Devant la persistance des discours alarmistes, nous avons montré en quoi les réglementations actuelles, qui figurent parmi les plus sévères en Europe, garantissent la maîtrise, confirmée par les études épidémiologiques les plus récentes, de l’impact sanitaire des installations.

Il y a donc loin du sentiment de risque sanitaire au danger réel, et tandis que le soupçon continue de peser sur l’incinération, d’autres risques potentiels associés à des équipements de grande consommation sont ignorés. Je pense, notamment, au cas de certaines chaudières à bois, qui émettent proportionnellement beaucoup plus de particules que les incinérateurs,…

M. Roland Courteau. Celles qui sont vétustes, oui !

M. Dominique Braye, président de la mission commune d’information. … et qui n’en bénéficient pas moins d’incitations fiscales importantes.

Quand les intervenants n’ont pas eu gain de cause, le débat se déplace sur le terrain des impacts environnementaux de l’incinération. Ainsi, les incinérateurs constitueraient des « aspirateurs à déchets », dont l’existence serait fatale au développement du tri et de la « valorisation matière ».

Mes chers collègues, ces arguments, vous le savez, ne résistent pas un instant à l’examen des faits. L’incinération ne s’oppose ni au tri ni au recyclage, tout simplement parce que les pays européens qui trient le plus sont également ceux qui incinèrent le plus.

Dans ces conditions, notre mission a souhaité non pas faire la promotion de l’incinération, mais la remettre, enfin, à sa juste place dans la hiérarchie européenne du traitement des déchets. Cette démarche implique d’y voir non pas seulement un mode de traitement des déchets, mais aussi et surtout un procédé de valorisation énergétique à promouvoir, dans le cadre des objectifs européens de production d’énergies renouvelables. Or tel n’est malheureusement pas le cas en France, y compris d'ailleurs chez les exploitants d’installations.

À l’étranger, c’est tout le contraire. Au Danemark, l’incinération des déchets ménagers est considérée comme une source d’énergie renouvelable et la population voit ces unités localisées en milieu urbain – j’insiste sur ce point, mes chers collègues – comme de simples chaufferies.

Notre principale recommandation consiste donc à ne plus considérer l’incinération comme un mauvais mode de traitement mais à saisir les opportunités offertes par cette technologie en matière de valorisation énergétique, à travers, par exemple, le développement des réseaux de chaleur.

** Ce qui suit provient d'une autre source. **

- [NOG protein co-treated with Vorinostat co-treated with the compound co-treated with 4-(5-benzo(1,3)dioxol-5-yl-4-pyridin-2-yl-1H-imidazol-2-yl)benzamide] results in increased expression of SNAI2 mRNA (PMID 27188386)
- [NOG protein co-treated with Vorinostat co-treated with the compound co-treated with 4-(5-benzo(1,3)dioxol-5-yl-4-pyridin-2-yl-1H-imidazol-2-yl)benzamide] results in increased expression of SNAP25 mRNA (PMID 27188386)
- [NOG protein co-treated with Vorinostat co-treated with the compound co-treated with 4-(5-benzo(1,3)dioxol-5-yl-4-pyridin-2-yl-1H-imidazol-2-yl)benzamide] results in increased expression of SNX24 mRNA (PMID 27188386)
- [NOG protein co-treated with Vorinostat co-treated with the compound co-treated with 4-(5-benzo(1,3)dioxol-5-yl-4-pyridin-2-yl-1H-imidazol-2-yl)benzamide] results in increased expression of SOX10 mRNA (PMID 27188386)
- [NOG protein co-treated with Vorinostat co-treated with the compound co-treated with 4-(5-benzo(1,3)dioxol-5-yl-4-pyridin-2-yl-1H-imidazol-2-yl)benzamide] results in increased expression of SOX9 mRNA (PMID 27188386)

Compound: dorsomorphin (MeSH C516138)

Optimiser le recours à l’incinération implique également d’en finir avec un parc français d’unités disséminées et de taille modeste, qui n’ont économiquement aucun sens, nous le savons.

Enfin, l’opinion publique doit se réapproprier l’incinération – encore faudrait-il que tous les élus et les responsables concernés l’y aident, mais il ne faut pas désespérer !–, grâce à une information enfin objective et transparente, ainsi qu’à des procédures concertées et adéquates. Les projets ne seront jamais mieux conduits que s’ils reposent sur un conseil scientifique indépendant, de nature à contrer l’expertise autoproclamée de certaines organisations dont l’opposition à l’incinération tient essentiellement, pour ne pas dire uniquement, à l’idéologie.

De surcroît, cet effort de pédagogie et d’information doit être permanent, à travers, par exemple, la délégation aux associations environnementales de la responsabilité des contrôles des rejets des incinérateurs.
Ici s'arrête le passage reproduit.